Link a binary’s fingerprint to a user-defined dependency

When the source of a binary library is not available, FOSSA can still surface a binary as a user-defined dependency when it is present in a downstream project, so long as the dependency information has been linked to the binary ahead of time.

To link one or more binaries to a set of user-defined dependency metadata, use the subcommand experimental-link-user-defined-dependency-binary.

Example:

fossa experimental-link-user-defined-dependency-binary [DIR] \
  --name <NAME> \
  --version <VERSION> \
  --license <LICENSE>

Optionally, a project homepage and/or a description may be provided.

Example:

fossa experimental-link-user-defined-dependency-binary [DIR] \
  --name <NAME> \
  --version <VERSION> \
  --license <LICENSE> \
  --description <DESCRIPTION> \
  --homepage <HOMEPAGE>

Note: Similar to the analyze subcommand, this supports the --endpoint and --fossa-api-key commands to customize how the client connects to FOSSA.

Troubleshooting

Failing to resolve dependencies for FOSSA projects

Note: This error may present during a --detect-vendored strategy. For more information on detecting vendored dependencies see detecting vendored dependencies.

Let's say we have two C projects: LibProject and CliProject.

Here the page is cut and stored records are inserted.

Cysteine biosynthesis in Arcticibacterium luteifluviistationis SM1504T

Genome GCF_003258705.1 (Bacteroidota); 6 of 8 orthologous groups present.

- CysN, Sulfate adenylyltransferase large subunit (COG2895; EC 2.7.7.4): DJ013_RS10620 (WP_111371789.1, 418 aa)
  sulfate + ATP + H(+) = adenosine 5'-phosphosulfate + diphosphate
- CysH, Phosphoadenylyl sulfate (PAPS) reductase (COG0175; EC 1.8.4.8): DJ013_RS10625 (WP_111371790.1, 303 aa), DJ013_RS10630 (WP_111371791.1, 224 aa)
  [thioredoxin]-disulfide + sulfite + adenosine 3',5'-bisphosphate + 2 H(+) = [thioredoxin]-dithiol + 3'-phosphoadenylyl sulfate
- CysJ, Sulfite reductase alpha subunit (flavoprotein) (COG0369; EC 1.8.1.2): DJ013_RS15780 (WP_162628211.1, 723 aa)
  hydrogen sulfide + 3 NADP(+) + 3 H2O = sulfite + 3 NADPH + 4 H(+)
- CysI, Sulfite reductase beta subunit (hemoprotein) (COG0155; EC 1.8.1.2): DJ013_RS10645 (WP_111371794.1, 694 aa)
  hydrogen sulfide + 3 NADP(+) + 3 H2O = sulfite + 3 NADPH + 4 H(+)
- CysE, Serine acetyltransferase (COG1045; EC 2.3.1.30): DJ013_RS07605 (WP_111371145.1, 194 aa), DJ013_RS07625 (WP_111371149.1, 188 aa), DJ013_RS16405 (WP_111373035.1, 211 aa), DJ013_RS21755 (WP_111374033.1, 269 aa)
  L-serine + acetyl-CoA = O-acetyl-L-serine + CoA
- CysK, Cysteine synthase (COG0031; EC 2.5.1.47): DJ013_RS21750 (WP_111374032.1, 296 aa)
  O-acetyl-L-serine + hydrogen sulfide = L-cysteine + acetate
Not found in this genome: MET3 (COG2046), CysC (COG0529)
One subsystem of Minicystis-rosea (paromita98/RECONSTRUCTION-OF-GENOME-SCALE-METABOLIC-MODEL), a genome-scale metabolic model of Minicystis rosea: 9 reactions and 7 genes.

1. quinone reductase, EC 1.6.5.2
   H+ + NADH + Menaquinone 7 -> NAD + mql7  (cytosol)

2. NADH:ubiquinone oxidoreductase, EC 1.6.5.9
   H+ + NADH + Q -> NAD + QH2  (cytosol)
   Genes: (NZ_CP016211_1_10137643_10136294 or NZ_CP016211_1_5599999_5598677) and NZ_CP016211_1_11924493_11925500 and NZ_CP016211_1_5598311_5597118 and NZ_CP016211_1_5605064_5603817

3. fumarate reductase, EC 1.3.5.1
   Fumarate + Menaquinol 8 -> Succinate + Menaquinone 8  (cytosol)
   Genes: NZ_CP016211_1_10595290_10594667 or NZ_CP016211_1_7375714_7374044

4. fumarate reductase complex (i.e. FRD, involved in anaerobic respiration, repressed in aerobic respiration), EC 1.3.5.1
   Succinate + Ubiquinone-8 -> Fumarate + Ubiquinol-8  (cytosol)
   Genes: NZ_CP016211_1_10595290_10594667 or NZ_CP016211_1_7375714_7374044

5. fumarate reductase, EC 1.3.5.1
   Fumarate + 2-Demethylmenaquinol 8 -> Succinate + 2-Demethylmenaquinone 8  (cytosol)
   Genes: NZ_CP016211_1_10595290_10594667 or NZ_CP016211_1_7375714_7374044

6. Succinic dehydrogenase, EC 1.3.5.1
   Succinate + Ubiquinone-6 -> Fumarate + Ubiquinol-6  (cytosol)
   Genes: NZ_CP016211_1_10595290_10594667 or NZ_CP016211_1_7375714_7374044

7. succinate dehydrogenase (menaquinol 7:0 proton), EC 1.3.5.1
   Fumarate [cytosol] + mql7 [extracellular space] <-> Succinate [cytosol] + Menaquinone 7 [extracellular space]
   Genes: NZ_CP016211_1_10595290_10594667 or NZ_CP016211_1_7375714_7374044

8. succinate dehydrogenase (methylmenaquinol 7: 0proton), EC 1.3.5.1
   Fumarate [cytosol] + methymenaquinol 7 [extracellular space] -> Succinate [cytosol] + methylmenaquinone 7 [extracellular space]
   Genes: NZ_CP016211_1_10595290_10594667 or NZ_CP016211_1_7375714_7374044

9. quinone reductase, EC 1.6.5.2
   H+ + NADH + 2-Demethylmenaquinone 8 -> NAD + 2-Demethylmenaquinol 8  (cytosol)

Genes: NZ_CP016211_1_10137643_10136294, NZ_CP016211_1_5599999_5598677, NZ_CP016211_1_11924493_11925500, NZ_CP016211_1_5598311_5597118, NZ_CP016211_1_5605064_5603817, NZ_CP016211_1_10595290_10594667, NZ_CP016211_1_7375714_7374044

Subsystem: aerobic respiration III (alternative oxidase pathway)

LibProject is a library that is used inside CliProject, and we want to report that relationship in FOSSA, such that dependencies of LibProject appear as transitive dependencies of CliProject.

Let's go further and say our CI pipeline for LibProject looks like this, where we compile its output binary (libproject.o) into the directory out/:

make build -o out

We can then integrate FOSSA here to essentially tie the fingerprint of that libproject.o binary to LibProject in FOSSA:

make build -o out
fossa analyze --experimental-link-project-binary out --detect-vendored

This causes FOSSA to store a record saying "whenever I see a file with the same cryptographic fingerprint as libproject.o in a future scan, I know that means LibProject".

Later, when we scan CliProject, so long as it contains a copy of libproject.o inside, we'll then perform the following steps:

  1. The CLI will determine that LibProject is a dependency of CliProject, because it sees that copy of libproject.o inside the CliProject directory tree.
  2. The CLI will then ask the FOSSA server for the list of LibProject's dependencies.
  3. The CLI will then report to the FOSSA server that LibProject is a dependency of CliProject, and include LibProject's dependencies as transitive dependencies.

The trouble is, what happens if the user scanning CliProject doesn't have access to view the dependencies of LibProject?

In that case, we fail with an error like this one:

Failed to resolve dependencies for the following FOSSA projects:
  custom+1/libproject$1635972409

You may not have access to the projects, or they may not exist (see the warnings below for details).
If desired you can use --experimental-skip-vsi-graph to skip resolving the dependencies of these projects.

This is the CLI telling us "I know LibProject is a dependency of CliProject, but I can't view LibProject in the FOSSA server, so I don't know its dependencies and therefore I can't report its dependencies as transitive dependencies of CliProject".

The best way to handle this is to ensure that anyone using LibProject as a dependency has access to view it in FOSSA, so that they can get an accurate dependency graph. However, as a workaround, the user may also use --experimental-skip-vsi-graph custom+1/libproject$1635972409, which tells the CLI "that's OK, I know you can't see it, and I'm OK with not getting the transitive dependencies from that project".